* **Work to complete**
Return the following from the records below: each line, word for word, starting with the line that contains "Structure: adult olfactory" and going on through the line that contains "Identifier: FBbt:00067039", with nothing outside that range.

=== Begin Enclosure ===

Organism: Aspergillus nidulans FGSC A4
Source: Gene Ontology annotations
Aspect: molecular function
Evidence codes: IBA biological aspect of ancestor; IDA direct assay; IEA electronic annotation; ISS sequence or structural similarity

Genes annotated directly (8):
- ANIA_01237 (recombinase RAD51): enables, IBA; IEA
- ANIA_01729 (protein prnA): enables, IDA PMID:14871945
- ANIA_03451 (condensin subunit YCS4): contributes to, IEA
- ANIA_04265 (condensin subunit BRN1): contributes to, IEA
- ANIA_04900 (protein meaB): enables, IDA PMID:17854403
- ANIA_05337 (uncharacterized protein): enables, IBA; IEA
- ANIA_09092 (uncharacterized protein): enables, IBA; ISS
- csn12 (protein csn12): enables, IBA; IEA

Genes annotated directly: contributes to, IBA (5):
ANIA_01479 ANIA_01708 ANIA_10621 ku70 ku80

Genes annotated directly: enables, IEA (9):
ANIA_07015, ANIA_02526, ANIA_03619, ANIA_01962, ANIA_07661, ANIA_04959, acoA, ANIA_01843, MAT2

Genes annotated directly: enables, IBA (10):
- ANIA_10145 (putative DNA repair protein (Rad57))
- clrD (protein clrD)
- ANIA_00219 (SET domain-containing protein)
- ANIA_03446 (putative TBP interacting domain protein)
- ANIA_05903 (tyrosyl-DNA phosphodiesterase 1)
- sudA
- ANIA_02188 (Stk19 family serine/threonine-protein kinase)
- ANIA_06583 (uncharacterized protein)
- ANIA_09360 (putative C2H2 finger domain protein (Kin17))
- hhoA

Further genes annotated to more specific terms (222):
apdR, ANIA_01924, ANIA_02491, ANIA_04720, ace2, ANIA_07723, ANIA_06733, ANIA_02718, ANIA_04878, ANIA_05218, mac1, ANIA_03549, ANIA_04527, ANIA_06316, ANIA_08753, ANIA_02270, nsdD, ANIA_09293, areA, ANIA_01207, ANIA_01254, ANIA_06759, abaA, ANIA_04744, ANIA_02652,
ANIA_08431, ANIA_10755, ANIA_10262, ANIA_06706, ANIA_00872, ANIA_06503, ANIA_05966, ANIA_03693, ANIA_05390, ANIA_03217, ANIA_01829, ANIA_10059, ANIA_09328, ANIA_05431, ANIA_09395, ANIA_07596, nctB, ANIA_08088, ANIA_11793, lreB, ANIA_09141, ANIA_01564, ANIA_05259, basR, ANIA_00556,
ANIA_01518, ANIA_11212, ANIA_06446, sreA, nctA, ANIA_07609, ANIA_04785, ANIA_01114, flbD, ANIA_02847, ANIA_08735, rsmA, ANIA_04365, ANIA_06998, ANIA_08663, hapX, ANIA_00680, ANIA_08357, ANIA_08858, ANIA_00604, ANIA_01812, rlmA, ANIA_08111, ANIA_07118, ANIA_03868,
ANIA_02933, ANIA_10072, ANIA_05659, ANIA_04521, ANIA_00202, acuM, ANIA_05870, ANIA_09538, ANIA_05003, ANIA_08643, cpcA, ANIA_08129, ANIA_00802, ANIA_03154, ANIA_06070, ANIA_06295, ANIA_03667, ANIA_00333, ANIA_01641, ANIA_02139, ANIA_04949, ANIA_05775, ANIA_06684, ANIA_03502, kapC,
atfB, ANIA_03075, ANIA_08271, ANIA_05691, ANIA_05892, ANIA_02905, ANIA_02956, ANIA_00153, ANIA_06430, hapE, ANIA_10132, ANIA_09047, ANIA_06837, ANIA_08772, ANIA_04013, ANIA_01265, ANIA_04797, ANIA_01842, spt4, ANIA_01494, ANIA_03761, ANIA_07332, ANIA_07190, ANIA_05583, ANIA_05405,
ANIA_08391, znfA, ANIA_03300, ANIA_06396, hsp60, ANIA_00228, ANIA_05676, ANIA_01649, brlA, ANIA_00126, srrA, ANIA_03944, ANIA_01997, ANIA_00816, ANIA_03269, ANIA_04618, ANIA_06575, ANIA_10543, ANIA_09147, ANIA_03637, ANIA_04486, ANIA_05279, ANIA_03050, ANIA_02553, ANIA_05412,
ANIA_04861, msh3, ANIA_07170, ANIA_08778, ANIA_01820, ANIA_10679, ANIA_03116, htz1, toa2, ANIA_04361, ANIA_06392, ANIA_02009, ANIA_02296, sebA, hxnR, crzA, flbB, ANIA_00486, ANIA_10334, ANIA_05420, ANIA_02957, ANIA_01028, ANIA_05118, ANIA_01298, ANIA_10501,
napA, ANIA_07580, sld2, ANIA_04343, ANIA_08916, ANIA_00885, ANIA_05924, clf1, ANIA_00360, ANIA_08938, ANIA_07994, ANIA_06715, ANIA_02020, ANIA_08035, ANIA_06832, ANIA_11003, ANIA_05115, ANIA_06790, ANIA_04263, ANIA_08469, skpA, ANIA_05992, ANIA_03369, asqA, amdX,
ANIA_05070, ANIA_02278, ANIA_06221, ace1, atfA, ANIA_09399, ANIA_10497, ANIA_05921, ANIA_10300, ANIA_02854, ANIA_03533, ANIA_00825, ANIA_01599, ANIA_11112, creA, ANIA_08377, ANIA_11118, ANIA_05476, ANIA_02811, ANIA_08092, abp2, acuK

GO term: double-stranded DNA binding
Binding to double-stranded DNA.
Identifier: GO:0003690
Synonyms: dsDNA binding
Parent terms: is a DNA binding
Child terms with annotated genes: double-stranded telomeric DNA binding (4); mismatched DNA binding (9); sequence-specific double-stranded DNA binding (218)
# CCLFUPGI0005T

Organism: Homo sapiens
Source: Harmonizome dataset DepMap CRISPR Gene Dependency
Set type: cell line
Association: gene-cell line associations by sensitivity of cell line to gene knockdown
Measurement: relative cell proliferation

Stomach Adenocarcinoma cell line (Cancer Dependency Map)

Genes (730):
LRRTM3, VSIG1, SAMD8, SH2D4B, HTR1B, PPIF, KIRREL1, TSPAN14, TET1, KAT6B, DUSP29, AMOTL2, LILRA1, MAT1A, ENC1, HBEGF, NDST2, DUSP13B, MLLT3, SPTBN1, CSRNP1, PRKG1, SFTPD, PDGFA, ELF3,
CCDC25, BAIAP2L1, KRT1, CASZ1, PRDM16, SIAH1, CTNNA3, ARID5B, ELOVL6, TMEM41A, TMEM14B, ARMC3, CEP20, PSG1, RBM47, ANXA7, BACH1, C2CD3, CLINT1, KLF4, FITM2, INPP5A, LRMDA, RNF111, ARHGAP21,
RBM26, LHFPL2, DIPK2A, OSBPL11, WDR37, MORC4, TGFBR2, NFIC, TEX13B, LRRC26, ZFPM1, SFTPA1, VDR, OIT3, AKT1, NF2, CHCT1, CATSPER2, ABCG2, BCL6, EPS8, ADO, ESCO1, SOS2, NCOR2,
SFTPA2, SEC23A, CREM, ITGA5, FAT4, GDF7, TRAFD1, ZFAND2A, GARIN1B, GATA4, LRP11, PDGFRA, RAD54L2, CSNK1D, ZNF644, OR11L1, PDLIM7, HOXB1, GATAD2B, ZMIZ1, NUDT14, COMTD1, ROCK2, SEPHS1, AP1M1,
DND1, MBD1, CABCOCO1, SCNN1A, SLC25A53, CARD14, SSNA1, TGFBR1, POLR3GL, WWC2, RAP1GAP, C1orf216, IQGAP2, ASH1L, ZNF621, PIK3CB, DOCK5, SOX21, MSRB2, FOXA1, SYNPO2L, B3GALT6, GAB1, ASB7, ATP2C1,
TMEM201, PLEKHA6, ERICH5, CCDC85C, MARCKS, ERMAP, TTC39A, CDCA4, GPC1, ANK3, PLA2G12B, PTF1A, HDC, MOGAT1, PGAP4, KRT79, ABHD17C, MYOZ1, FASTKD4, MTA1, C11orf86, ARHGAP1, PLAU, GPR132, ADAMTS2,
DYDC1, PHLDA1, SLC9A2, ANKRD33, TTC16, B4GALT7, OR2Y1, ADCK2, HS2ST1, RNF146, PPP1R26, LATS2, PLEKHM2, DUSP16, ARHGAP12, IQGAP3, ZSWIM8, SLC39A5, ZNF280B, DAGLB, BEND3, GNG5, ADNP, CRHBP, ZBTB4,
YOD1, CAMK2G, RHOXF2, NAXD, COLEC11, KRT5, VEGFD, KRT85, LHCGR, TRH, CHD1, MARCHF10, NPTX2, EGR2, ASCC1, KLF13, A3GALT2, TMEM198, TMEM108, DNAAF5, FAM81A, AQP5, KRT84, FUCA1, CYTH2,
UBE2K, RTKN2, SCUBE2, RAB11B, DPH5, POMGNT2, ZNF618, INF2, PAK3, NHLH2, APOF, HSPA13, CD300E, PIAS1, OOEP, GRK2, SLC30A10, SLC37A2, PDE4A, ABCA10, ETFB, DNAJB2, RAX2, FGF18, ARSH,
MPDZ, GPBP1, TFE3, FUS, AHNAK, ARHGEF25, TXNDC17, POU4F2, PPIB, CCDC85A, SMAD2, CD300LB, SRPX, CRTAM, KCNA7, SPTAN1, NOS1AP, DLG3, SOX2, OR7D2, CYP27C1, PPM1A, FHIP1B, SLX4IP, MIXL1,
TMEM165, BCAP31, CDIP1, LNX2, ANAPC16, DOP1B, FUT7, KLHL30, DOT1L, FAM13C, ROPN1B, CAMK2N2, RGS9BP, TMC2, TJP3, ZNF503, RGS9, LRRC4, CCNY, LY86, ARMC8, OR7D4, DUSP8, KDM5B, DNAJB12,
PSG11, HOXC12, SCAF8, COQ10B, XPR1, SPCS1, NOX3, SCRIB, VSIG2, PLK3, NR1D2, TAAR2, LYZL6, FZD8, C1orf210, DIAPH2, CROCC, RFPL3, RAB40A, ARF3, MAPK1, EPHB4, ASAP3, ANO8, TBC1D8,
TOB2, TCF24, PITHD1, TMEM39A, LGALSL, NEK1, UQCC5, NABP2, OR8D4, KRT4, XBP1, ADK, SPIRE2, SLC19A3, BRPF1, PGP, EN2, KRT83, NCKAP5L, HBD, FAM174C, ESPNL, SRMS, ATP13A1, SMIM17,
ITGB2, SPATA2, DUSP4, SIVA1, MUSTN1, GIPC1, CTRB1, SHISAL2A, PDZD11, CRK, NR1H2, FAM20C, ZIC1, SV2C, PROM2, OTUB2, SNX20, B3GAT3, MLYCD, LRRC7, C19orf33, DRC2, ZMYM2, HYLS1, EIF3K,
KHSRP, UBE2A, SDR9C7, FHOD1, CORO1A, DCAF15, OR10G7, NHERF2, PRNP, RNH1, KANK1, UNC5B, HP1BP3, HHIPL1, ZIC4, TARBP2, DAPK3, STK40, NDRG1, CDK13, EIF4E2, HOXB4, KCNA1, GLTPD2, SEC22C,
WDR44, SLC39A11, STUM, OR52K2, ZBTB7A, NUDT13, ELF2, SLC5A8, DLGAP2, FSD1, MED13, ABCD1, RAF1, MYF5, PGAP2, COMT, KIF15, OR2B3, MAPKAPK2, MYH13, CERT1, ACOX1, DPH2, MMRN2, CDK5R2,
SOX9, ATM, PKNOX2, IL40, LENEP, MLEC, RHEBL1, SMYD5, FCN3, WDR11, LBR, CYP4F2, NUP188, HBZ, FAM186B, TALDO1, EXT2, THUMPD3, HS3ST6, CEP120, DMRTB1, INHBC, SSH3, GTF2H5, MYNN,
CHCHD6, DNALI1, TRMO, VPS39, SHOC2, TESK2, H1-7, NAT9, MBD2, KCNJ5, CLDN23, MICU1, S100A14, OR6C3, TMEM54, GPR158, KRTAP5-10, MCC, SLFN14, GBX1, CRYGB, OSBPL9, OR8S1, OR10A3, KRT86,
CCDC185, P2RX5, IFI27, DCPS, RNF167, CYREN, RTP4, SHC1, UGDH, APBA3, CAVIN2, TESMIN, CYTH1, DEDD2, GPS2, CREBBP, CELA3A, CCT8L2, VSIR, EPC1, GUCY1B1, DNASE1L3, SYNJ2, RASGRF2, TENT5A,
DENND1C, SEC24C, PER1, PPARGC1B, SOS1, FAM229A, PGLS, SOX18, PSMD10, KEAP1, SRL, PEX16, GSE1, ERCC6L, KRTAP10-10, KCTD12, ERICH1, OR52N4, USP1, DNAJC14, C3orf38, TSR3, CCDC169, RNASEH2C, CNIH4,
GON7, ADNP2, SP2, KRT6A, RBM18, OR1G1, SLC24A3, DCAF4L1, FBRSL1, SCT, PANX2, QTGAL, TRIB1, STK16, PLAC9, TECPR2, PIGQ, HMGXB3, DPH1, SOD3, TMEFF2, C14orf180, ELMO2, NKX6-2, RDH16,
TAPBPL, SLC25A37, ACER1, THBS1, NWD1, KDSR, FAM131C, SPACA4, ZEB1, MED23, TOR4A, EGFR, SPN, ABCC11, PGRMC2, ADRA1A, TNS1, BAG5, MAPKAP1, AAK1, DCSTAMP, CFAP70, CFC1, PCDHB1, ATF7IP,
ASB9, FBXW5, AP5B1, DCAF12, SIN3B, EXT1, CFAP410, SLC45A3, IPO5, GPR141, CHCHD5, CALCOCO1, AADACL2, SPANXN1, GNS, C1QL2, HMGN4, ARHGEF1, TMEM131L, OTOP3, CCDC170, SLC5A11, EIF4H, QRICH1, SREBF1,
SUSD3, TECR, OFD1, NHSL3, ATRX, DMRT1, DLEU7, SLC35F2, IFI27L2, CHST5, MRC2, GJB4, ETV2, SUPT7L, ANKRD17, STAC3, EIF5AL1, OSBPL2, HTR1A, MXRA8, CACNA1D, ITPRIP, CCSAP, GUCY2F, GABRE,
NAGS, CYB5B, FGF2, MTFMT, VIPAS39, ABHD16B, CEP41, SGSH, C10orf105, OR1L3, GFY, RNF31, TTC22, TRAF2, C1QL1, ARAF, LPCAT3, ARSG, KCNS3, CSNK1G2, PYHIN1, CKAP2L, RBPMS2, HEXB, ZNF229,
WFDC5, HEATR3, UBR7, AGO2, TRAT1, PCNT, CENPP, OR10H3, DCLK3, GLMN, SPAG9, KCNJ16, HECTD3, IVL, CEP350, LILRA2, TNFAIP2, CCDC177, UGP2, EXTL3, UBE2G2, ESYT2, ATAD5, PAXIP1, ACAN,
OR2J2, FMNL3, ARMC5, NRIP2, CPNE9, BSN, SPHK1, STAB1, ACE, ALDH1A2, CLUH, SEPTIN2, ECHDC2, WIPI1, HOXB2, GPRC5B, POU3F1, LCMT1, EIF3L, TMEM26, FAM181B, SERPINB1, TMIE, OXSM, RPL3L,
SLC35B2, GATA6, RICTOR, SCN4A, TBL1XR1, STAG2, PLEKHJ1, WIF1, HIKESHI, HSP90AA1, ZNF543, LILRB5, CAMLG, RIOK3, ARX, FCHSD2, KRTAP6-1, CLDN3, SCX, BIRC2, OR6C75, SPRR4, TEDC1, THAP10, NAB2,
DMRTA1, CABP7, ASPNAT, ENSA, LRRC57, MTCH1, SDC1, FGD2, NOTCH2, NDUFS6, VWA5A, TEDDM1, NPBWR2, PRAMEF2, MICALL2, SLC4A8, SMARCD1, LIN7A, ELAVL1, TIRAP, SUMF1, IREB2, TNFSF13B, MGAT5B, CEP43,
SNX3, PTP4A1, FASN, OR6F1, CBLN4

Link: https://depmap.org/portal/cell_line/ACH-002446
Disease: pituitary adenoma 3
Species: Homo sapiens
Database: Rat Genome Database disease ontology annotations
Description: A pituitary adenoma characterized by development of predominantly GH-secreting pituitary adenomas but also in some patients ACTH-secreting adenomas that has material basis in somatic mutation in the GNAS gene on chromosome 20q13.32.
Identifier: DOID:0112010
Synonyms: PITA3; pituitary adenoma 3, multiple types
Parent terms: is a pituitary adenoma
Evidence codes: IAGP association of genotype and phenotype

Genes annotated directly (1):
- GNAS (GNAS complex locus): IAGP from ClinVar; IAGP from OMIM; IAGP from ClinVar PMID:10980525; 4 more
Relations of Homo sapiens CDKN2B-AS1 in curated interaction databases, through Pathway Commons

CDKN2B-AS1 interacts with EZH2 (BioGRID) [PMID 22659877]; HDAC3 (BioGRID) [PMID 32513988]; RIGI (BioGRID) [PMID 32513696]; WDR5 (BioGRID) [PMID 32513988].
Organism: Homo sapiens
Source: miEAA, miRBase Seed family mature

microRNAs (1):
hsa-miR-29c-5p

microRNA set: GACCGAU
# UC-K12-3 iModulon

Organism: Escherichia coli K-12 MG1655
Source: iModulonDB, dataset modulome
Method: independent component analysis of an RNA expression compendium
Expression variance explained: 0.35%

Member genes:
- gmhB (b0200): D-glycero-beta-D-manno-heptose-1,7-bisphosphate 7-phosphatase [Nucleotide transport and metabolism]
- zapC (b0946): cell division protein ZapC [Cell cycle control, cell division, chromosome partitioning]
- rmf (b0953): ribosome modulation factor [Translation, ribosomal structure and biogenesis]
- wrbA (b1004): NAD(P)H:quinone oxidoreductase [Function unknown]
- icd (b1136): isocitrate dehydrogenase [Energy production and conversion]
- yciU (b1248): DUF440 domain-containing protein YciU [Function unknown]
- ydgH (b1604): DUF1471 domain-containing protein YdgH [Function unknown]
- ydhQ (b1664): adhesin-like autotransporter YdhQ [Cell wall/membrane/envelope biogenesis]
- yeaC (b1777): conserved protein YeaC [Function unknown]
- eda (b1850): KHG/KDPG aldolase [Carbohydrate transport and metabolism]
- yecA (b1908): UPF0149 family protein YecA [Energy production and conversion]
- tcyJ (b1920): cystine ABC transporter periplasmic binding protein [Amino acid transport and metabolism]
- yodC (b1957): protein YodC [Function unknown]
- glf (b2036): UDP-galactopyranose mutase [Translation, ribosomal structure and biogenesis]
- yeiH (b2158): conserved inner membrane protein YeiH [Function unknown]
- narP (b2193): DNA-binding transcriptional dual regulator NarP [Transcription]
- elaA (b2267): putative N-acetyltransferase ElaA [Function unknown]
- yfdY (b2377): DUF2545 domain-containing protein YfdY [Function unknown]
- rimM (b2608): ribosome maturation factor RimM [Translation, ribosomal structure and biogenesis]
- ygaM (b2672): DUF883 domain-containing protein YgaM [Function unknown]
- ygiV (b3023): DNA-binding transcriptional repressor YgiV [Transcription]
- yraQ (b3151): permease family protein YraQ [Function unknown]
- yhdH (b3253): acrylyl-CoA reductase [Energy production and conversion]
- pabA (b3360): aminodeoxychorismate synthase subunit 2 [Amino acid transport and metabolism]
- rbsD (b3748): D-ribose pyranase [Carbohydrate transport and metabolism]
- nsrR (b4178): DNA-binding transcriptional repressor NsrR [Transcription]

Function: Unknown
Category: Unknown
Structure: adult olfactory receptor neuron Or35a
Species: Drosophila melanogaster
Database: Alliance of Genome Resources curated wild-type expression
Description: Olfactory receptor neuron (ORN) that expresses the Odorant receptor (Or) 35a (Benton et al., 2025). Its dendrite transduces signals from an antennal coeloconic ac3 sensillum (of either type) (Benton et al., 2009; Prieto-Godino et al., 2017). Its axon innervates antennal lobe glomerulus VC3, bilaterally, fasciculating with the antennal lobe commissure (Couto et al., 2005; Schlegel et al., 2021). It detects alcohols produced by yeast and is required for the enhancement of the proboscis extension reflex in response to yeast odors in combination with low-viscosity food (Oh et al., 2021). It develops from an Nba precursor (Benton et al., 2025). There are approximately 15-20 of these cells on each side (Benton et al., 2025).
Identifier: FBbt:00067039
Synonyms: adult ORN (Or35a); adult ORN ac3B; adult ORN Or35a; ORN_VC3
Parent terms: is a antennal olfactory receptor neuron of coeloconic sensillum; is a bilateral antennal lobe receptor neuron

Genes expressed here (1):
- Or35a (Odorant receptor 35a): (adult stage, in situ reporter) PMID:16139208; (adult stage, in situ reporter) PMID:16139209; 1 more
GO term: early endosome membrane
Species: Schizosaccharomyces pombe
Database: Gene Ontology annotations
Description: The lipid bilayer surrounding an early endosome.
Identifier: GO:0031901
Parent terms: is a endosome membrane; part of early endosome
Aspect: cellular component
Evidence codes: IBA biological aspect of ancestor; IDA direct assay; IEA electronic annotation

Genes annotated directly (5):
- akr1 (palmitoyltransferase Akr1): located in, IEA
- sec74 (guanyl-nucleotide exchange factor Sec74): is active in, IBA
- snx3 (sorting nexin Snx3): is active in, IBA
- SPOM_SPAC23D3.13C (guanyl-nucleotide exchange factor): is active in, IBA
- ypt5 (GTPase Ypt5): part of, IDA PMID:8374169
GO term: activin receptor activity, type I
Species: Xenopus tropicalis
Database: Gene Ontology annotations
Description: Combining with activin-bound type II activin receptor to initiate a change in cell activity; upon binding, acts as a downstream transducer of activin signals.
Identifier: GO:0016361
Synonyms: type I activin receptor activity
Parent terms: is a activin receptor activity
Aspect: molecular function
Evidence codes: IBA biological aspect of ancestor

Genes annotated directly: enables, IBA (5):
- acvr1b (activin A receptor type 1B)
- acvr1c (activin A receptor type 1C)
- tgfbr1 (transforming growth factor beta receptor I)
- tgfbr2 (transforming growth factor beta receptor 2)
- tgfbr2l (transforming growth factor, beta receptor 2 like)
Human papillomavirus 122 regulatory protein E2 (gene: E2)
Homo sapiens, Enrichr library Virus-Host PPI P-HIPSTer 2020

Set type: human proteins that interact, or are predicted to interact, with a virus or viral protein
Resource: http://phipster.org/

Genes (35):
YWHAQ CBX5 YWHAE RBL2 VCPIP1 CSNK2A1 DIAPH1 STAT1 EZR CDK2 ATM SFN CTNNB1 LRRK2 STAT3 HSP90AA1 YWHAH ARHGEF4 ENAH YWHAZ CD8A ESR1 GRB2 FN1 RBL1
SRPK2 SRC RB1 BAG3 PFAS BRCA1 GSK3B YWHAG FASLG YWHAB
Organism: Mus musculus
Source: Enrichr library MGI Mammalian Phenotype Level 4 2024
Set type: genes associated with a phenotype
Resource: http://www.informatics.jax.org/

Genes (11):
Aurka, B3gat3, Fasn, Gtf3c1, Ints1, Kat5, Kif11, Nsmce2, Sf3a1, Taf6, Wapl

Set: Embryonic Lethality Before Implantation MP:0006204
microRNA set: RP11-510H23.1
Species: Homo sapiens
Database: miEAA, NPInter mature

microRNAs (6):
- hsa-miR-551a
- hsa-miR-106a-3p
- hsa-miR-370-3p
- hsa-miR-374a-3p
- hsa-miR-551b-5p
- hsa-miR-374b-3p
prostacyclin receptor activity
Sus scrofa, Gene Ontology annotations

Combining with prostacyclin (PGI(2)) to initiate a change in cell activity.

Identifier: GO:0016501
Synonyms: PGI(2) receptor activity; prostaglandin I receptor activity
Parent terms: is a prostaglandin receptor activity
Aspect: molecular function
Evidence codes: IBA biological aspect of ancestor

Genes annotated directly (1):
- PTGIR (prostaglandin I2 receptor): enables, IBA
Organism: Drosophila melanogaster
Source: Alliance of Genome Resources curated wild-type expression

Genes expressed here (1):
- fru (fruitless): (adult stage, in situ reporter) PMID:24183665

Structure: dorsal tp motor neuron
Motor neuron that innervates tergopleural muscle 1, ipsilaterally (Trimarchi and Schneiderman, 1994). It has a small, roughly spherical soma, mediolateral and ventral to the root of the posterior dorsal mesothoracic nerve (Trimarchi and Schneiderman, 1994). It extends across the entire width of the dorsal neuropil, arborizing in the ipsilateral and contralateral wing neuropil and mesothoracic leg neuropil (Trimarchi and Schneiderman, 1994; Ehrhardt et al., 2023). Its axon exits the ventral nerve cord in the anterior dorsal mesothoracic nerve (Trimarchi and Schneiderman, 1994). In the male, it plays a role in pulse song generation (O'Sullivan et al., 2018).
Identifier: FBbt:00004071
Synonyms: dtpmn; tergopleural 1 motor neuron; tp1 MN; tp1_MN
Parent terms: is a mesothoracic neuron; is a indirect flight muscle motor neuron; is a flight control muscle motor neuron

=== End Enclosure ===

* **Task response**
Structure: adult olfactory receptor neuron Or35a
Species: Drosophila melanogaster
Database: Alliance of Genome Resources curated wild-type expression
Description: Olfactory receptor neuron (ORN) that expresses the Odorant receptor (Or) 35a (Benton et al., 2025). Its dendrite transduces signals from an antennal coeloconic ac3 sensillum (of either type) (Benton et al., 2009; Prieto-Godino et al., 2017). Its axon innervates antennal lobe glomerulus VC3, bilaterally, fasciculating with the antennal lobe commissure (Couto et al., 2005; Schlegel et al., 2021). It detects alcohols produced by yeast and is required for the enhancement of the proboscis extension reflex in response to yeast odors in combination with low-viscosity food (Oh et al., 2021). It develops from an Nba precursor (Benton et al., 2025). There are approximately 15-20 of these cells on each side (Benton et al., 2025).
Identifier: FBbt:00067039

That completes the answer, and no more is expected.